There is zero documented evidence that Plame did not serve overseas in the last five years before 2003. Do you have such evidence which I am unaware of? Present it, please. Otherwise, the preponderance of evidence would seem to indicate that she had done covert work overseas in the previous five years.


You left out the "some evidence" that what Wilson reported orally to the CIA after his African trip contradicted what he wrote in his published article: that is, in Wilson's oral report, Saddam sought yellow cake; in Wilson's written article, Saddam did not seek yellow cake.

Where is this evidence, in writing? Link please.

Here's a link from a 2005 Bloomberg article examining whether or not Wilson's claims have held up:

http://www.bloomberg.com/apps/news?pid=10000103&sid=a8dab8rni_Do&refer=us

I agree that the administration probably chose to reveal Plame's relationship with Wilson to combat what Wilson claimed in his article.

Essentially, Bush authorized a leak of sensitive information in order to attack a poltical rival who was exposing their manipulation of evidence presented to the public Re: WMD. The Bush WH entered into a concerted effort to do so, and this effot lead in one fashion or another to the revealing of CIA counter-proliferation assets, both Plame and her associates at Brewster Jennings.
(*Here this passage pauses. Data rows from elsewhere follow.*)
A KEGG organism pathway
Organism: Rahnella inusitata (Prokaryotes > Bacteria > Enterobacteria > Rahnella) (part 2 of 9)

Reaction sequence 6
6. D-Ribose 5-phosphate + D-Xylulose 5-phosphate <=> Sedoheptulose 7-phosphate + D-Glyceraldehyde 3-phosphate. Sedoheptulose 7-phosphate + D-Glyceraldehyde 3-phosphate <=> D-Ribose 5-phosphate + D-Xylulose 5-phosphate (R01641, EC 2.2.1.1). Catalysed by transketolase: tkt (I2123_07395), I2123_08265, I2123_08270, tkt (I2123_19465).
7. Sedoheptulose 7-phosphate + D-Glyceraldehyde 3-phosphate <=> D-Erythrose 4-phosphate + D-Fructose 6-phosphate (R08575, EC 2.2.1.2). Catalysed by transaldolase: tal (I2123_07400), tal (I2123_20520).
8. D-Erythrose 4-phosphate + D-Xylulose 5-phosphate <=> D-Fructose 6-phosphate + D-Glyceraldehyde 3-phosphate. D-Fructose 6-phosphate + D-Glyceraldehyde 3-phosphate <=> D-Erythrose 4-phosphate + D-Xylulose 5-phosphate (R01067, EC 2.2.1.1). Catalysed by transketolase: tkt, I2123_08265, I2123_08270.
9. D-Fructose 6-phosphate <=> alpha-D-Glucose 6-phosphate. alpha-D-Glucose 6-phosphate <=> D-Fructose 6-phosphate (R13199, EC 5.3.1.9). Catalysed by glucose-6-phosphate isomerase: pgi (I2123_00140).
10. alpha-D-Glucose 6-phosphate <=> beta-D-Glucose 6-phosphate (R02739, EC 5.1.3.15, 5.3.1.9). Catalysed by glucose-6-phosphate 1-epimerase: I2123_12245; glucose-6-phosphate isomerase: pgi.

Reaction sequence 7
1. L-Glutamate <=> L-Glutamyl-tRNA(Glu). tRNA(Glu) + L-Glutamate + ATP <=> L-Glutamyl-tRNA(Glu) + Diphosphate + AMP (R05578, EC 6.1.1.17). Catalysed by glutamyl-tRNA synthetase: gltX (I2123_07650).
2. L-Glutamyl-tRNA(Glu) <=> (S)-4-Amino-5-oxopentanoate. L-Glutamyl-tRNA(Glu) + NADPH + H+ <=> (S)-4-Amino-5-oxopentanoate + tRNA(Glu) + NADP+ (R04109, EC 1.2.1.70). Catalysed by glutamyl-tRNA reductase: hemA (I2123_13125).
3. (S)-4-Amino-5-oxopentanoate <=> 5-Aminolevulinate. 5-Aminolevulinate <=> (S)-4-Amino-5-oxopentanoate (R02272, EC 5.4.3.8). Catalysed by glutamate-1-semialdehyde 2,1-aminomutase: hemL (I2123_19885).
4. 5-Aminolevulinate <=> Porphobilinogen. 2 5-Aminolevulinate <=> Porphobilinogen + 2 H2O (R00036, EC 4.2.1.24). Catalysed by porphobilinogen synthase: hemB (I2123_10685).
5. Porphobilinogen <=> Hydroxymethylbilane. 4 Porphobilinogen + H2O <=> Hydroxymethylbilane + 4 Ammonia (R00084, EC 2.5.1.61). Catalysed by hydroxymethylbilane synthase: hemC (I2123_00815).
6. Hydroxymethylbilane <=> Uroporphyrinogen III. Hydroxymethylbilane <=> Uroporphyrinogen III + H2O (R03165, EC 4.2.1.75). Catalysed by uroporphyrinogen-III synthase: hemD (I2123_00820).
7. Uroporphyrinogen III <=> Coproporphyrinogen III. Uroporphyrinogen III <=> Coproporphyrinogen III + 4 CO2 (R03197, EC 4.1.1.37). Catalysed by uroporphyrinogen decarboxylase: hemE (I2123_00275).
8. Coproporphyrinogen III <=> Protoporphyrinogen IX. Coproporphyrinogen III + Oxygen <=> Protoporphyrinogen IX + 2 CO2 + 2 H2O (R03220, EC 1.3.3.3). Catalysed by coproporphyrinogen III oxidase: hemF (I2123_07420). Alternatively: Coproporphyrinogen III + 2 S-Adenosyl-L-methionine <=> Protoporphyrinogen IX + 2 CO2 + 2 L-Methionine + 2 5'-Deoxyadenosine (R06895, EC 1.3.98.3). Catalysed by oxygen-independent coproporphyrinogen III oxidase: hemN (I2123_01765).
9. Protoporphyrinogen IX <=> Protoporphyrin. Protoporphyrinogen IX + 3 Quinone <=> Protoporphyrin + 3 Hydroquinone (R09489, EC 1.3.5.3). Catalysed by menaquinone-dependent protoporphyrinogen oxidase: hemG (I2123_00425). Alternatively: Protoporphyrinogen IX + 3 Acceptor <=> Protoporphyrin + 3 Reduced acceptor (R12605, EC 1.3.99.-). Catalysed by protoporphyrinogen IX oxidase: I2123_13270.
10. Protoporphyrin <=> Heme. Protoporphyrin + Fe2+ <=> Heme + 2 H+ (R00310, EC 4.98.1.1). Catalysed by protoporphyrin/coproporphyrin ferrochelatase: hemH (I2123_18485).

Reaction sequence 8
1. Pyruvate <=> (S)-2-Acetolactate. (S)-2-Acetolactate + CO2 <=> 2 Pyruvate (R00226, EC 2.2.1.6). Catalysed by acetolactate synthase I/II/III large subunit: I2123_00970, ilvI (I2123_20260), alsS (I2123_20835); acetolactate synthase I/III small subunit: ilvN (I2123_20255); acetolactate synthase II small subunit: ilvM (I2123_00965).
2. (S)-2-Acetolactate <=> 3-Hydroxy-3-methyl-2-oxobutanoic acid (R05071, EC 1.1.1.86). Catalysed by ketol-acid reductoisomerase: ilvC (I2123_00940).
3. 3-Hydroxy-3-methyl-2-oxobutanoic acid => (R)-2,3-Dihydroxy-3-methylbutanoate. (R)-2,3-Dihydroxy-3-methylbutanoate + NADP+ <=> 3-Hydroxy-3-methyl-2-oxobutanoic acid + NADPH + H+ (R04440, EC 1.1.1.86). Catalysed by ketol-acid reductoisomerase: ilvC.
* Alternative to steps 2-3: (S)-2-Acetolactate => (R)-2,3-Dihydroxy-3-methylbutanoate. (R)-2,3-Dihydroxy-3-methylbutanoate + NADP+ <=> (S)-2-Acetolactate + NADPH + H+ (R04439, EC 1.1.1.86). Catalysed by ketol-acid reductoisomerase: ilvC.
4. (R)-2,3-Dihydroxy-3-methylbutanoate <=> 3-Methyl-2-oxobutanoic acid. (R)-2,3-Dihydroxy-3-methylbutanoate <=> 3-Methyl-2-oxobutanoic acid + H2O (R04441, EC 4.2.1.9). Catalysed by dihydroxy-acid dehydratase: ilvD (I2123_00955).
5. 3-Methyl-2-oxobutanoic acid <=> L-Valine. L-Valine + 2-Oxoglutarate <=> 3-Methyl-2-oxobutanoic acid + L-Glutamate (R01214, EC 2.6.1.42). Catalysed by branched-chain amino acid aminotransferase: I2123_00960.
6. New starting compound: 2-Oxobutanoate <=> (S)-2-Aceto-2-hydroxybutanoate. Pyruvate + 2-Oxobutanoate <=> (S)-2-Aceto-2-hydroxybutanoate + CO2 (R08648, EC 2.2.1.6). Catalysed by acetolactate synthase I/II/III large subunit: I2123_00970, ilvI, alsS; acetolactate synthase I/III small subunit: ilvN; acetolactate synthase II small subunit: ilvM.
7. (S)-2-Aceto-2-hydroxybutanoate <=> (R)-3-Hydroxy-3-methyl-2-oxopentanoate (R05069, EC 1.1.1.86). Catalysed by ketol-acid reductoisomerase: ilvC.
8. (R)-3-Hydroxy-3-methyl-2-oxopentanoate => (R)-2,3-Dihydroxy-3-methylpentanoate. (R)-2,3-Dihydroxy-3-methylpentanoate + NADP+ <=> (R)-3-Hydroxy-3-methyl-2-oxopentanoate + NADPH + H+ (R05068, EC 1.1.1.86). Catalysed by ketol-acid reductoisomerase: ilvC.
9. (R)-2,3-Dihydroxy-3-methylpentanoate <=> (S)-3-Methyl-2-oxopentanoic acid. (R)-2,3-Dihydroxy-3-methylpentanoate <=> (S)-3-Methyl-2-oxopentanoic acid + H2O (R05070, EC 4.2.1.9). Catalysed by dihydroxy-acid dehydratase: ilvD.
10. (S)-3-Methyl-2-oxopentanoic acid <=> L-Isoleucine. L-Isoleucine + 2-Oxoglutarate <=> (S)-3-Methyl-2-oxopentanoic acid + L-Glutamate (R02199, EC 2.6.1.42). Catalysed by branched-chain amino acid aminotransferase: I2123_00960.

Reaction sequence 9
1. L-Methionine <=> S-Adenosyl-L-methionine. Orthophosphate + Diphosphate + S-Adenosyl-L-methionine <=> ATP + L-Methionine + H2O (R00177, EC 2.5.1.6). Catalysed by S-adenosylmethionine synthetase: metK (I2123_19490).
2. S-Adenosyl-L-methionine <=> S-Adenosylmethioninamine. S-Adenosyl-L-methionine + H+ <=> S-Adenosylmethioninamine + CO2 (R00178, EC 4.1.1.50). Catalysed by S-adenosylmethionine decarboxylase: speD (I2123_20040).
3. S-Adenosylmethioninamine <=> 5'-Methylthioadenosine. S-Adenosylmethioninamine + Putrescine <=> 5'-Methylthioadenosine + Spermidine (R01920, EC 2.5.1.16). Catalysed by spermidine synthase: speE (I2123_20035).
4. 5'-Methylthioadenosine <=> 5-Methylthio-D-ribose. 5'-Methylthioadenosine + H2O <=> Adenine + 5-Methylthio-D-ribose (R01401, EC 3.2.2.9). Catalysed by adenosylhomocysteine nucleosidase: mtnN (I2123_19860).
5. 5-Methylthio-D-ribose <=> S-Methyl-5-thio-D-ribose 1-phosphate. ATP + 5-Methylthio-D-ribose <=> ADP + S-Methyl-5-thio-D-ribose 1-phosphate (R04143, EC 2.7.1.100). Catalysed by 5-methylthioribose kinase: I2123_06795.
* Alternative to steps 4-5: 5'-Methylthioadenosine <=> S-Methyl-5-thio-D-ribose 1-phosphate. 5'-Methylthioadenosine + Orthophosphate <=> Adenine + S-Methyl-5-thio-D-ribose 1-phosphate (R01402, EC 2.4.2.28). Catalysed by purine-nucleoside/S-methyl-5'-thioadenosine phosphorylase / adenosine deaminase: pgeF (I2123_05670).
6. S-Methyl-5-thio-D-ribose 1-phosphate <=> S-Methyl-5-thio-D-ribulose 1-phosphate (R04420, EC 5.3.1.23). Catalysed by methylthioribose-1-phosphate isomerase: mtnA (I2123_06790).
7. S-Methyl-5-thio-D-ribulose 1-phosphate <=> 2,3-Diketo-5-methylthiopentyl-1-phosphate. S-Methyl-5-thio-D-ribulose 1-phosphate <=> 2,3-Diketo-5-methylthiopentyl-1-phosphate + H2O (R07392, EC 4.2.1.109). Catalysed by methylthioribulose-1-phosphate dehydratase: I2123_06760.
8. 2,3-Diketo-5-methylthiopentyl-1-phosphate <=> 2-Hydroxy-3-keto-5-methylthiopentenyl-1-phosphate. Reaction R07393. No gene of this genome is placed on this step.
9. 2-Hydroxy-3-keto-5-methylthiopentenyl-1-phosphate <=> 1,2-Dihydroxy-5-(methylthio)pent-1-en-3-one. Reaction R07394. No gene of this genome is placed on this step.
* Alternative to steps 8-9: 2,3-Diketo-5-methylthiopentyl-1-phosphate <=> 1,2-Dihydroxy-5-(methylthio)pent-1-en-3-one. 2,3-Diketo-5-methylthiopentyl-1-phosphate + H2O <=> 1,2-Dihydroxy-5-(methylthio)pent-1-en-3-one + Orthophosphate (R07395, EC 3.1.3.77). Catalysed by enolase-phosphatase E1: mtnC (I2123_06765).
10. 1,2-Dihydroxy-5-(methylthio)pent-1-en-3-one <=> 4-Methylthio-2-oxobutanoic acid. 1,2-Dihydroxy-5-(methylthio)pent-1-en-3-one + Oxygen <=> 4-Methylthio-2-oxobutanoic acid + Formate (R07364, EC 1.13.11.54). Catalysed by 1,2-dihydroxy-3-keto-5-methylthiopentene dioxygenase: I2123_06770.
11. 4-Methylthio-2-oxobutanoic acid <=> L-Methionine. 4-Methylthio-2-oxobutanoic acid + L-Glutamate <=> L-Methionine + 2-Oxoglutarate (R07396, EC 2.6.1.57). Catalysed by aromatic-amino-acid transaminase: I2123_00045.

This is certainly worth investigation, as I'm sure you agree, and during the course of the investigation the WH has told some conflicting stories (lies) about the course of events. Information shows that Bush&Cheney&Rove may not have told the truth on the issue of a secret effort - conspiracy - to attack wilson, defend completely false Iraq war intelligence, and then cover the fact up afterwards.

Also, please rememblah blah blah..,..

Immaterial to the discussion at hand, and frankly nothing more than another attempt by you to change the subject.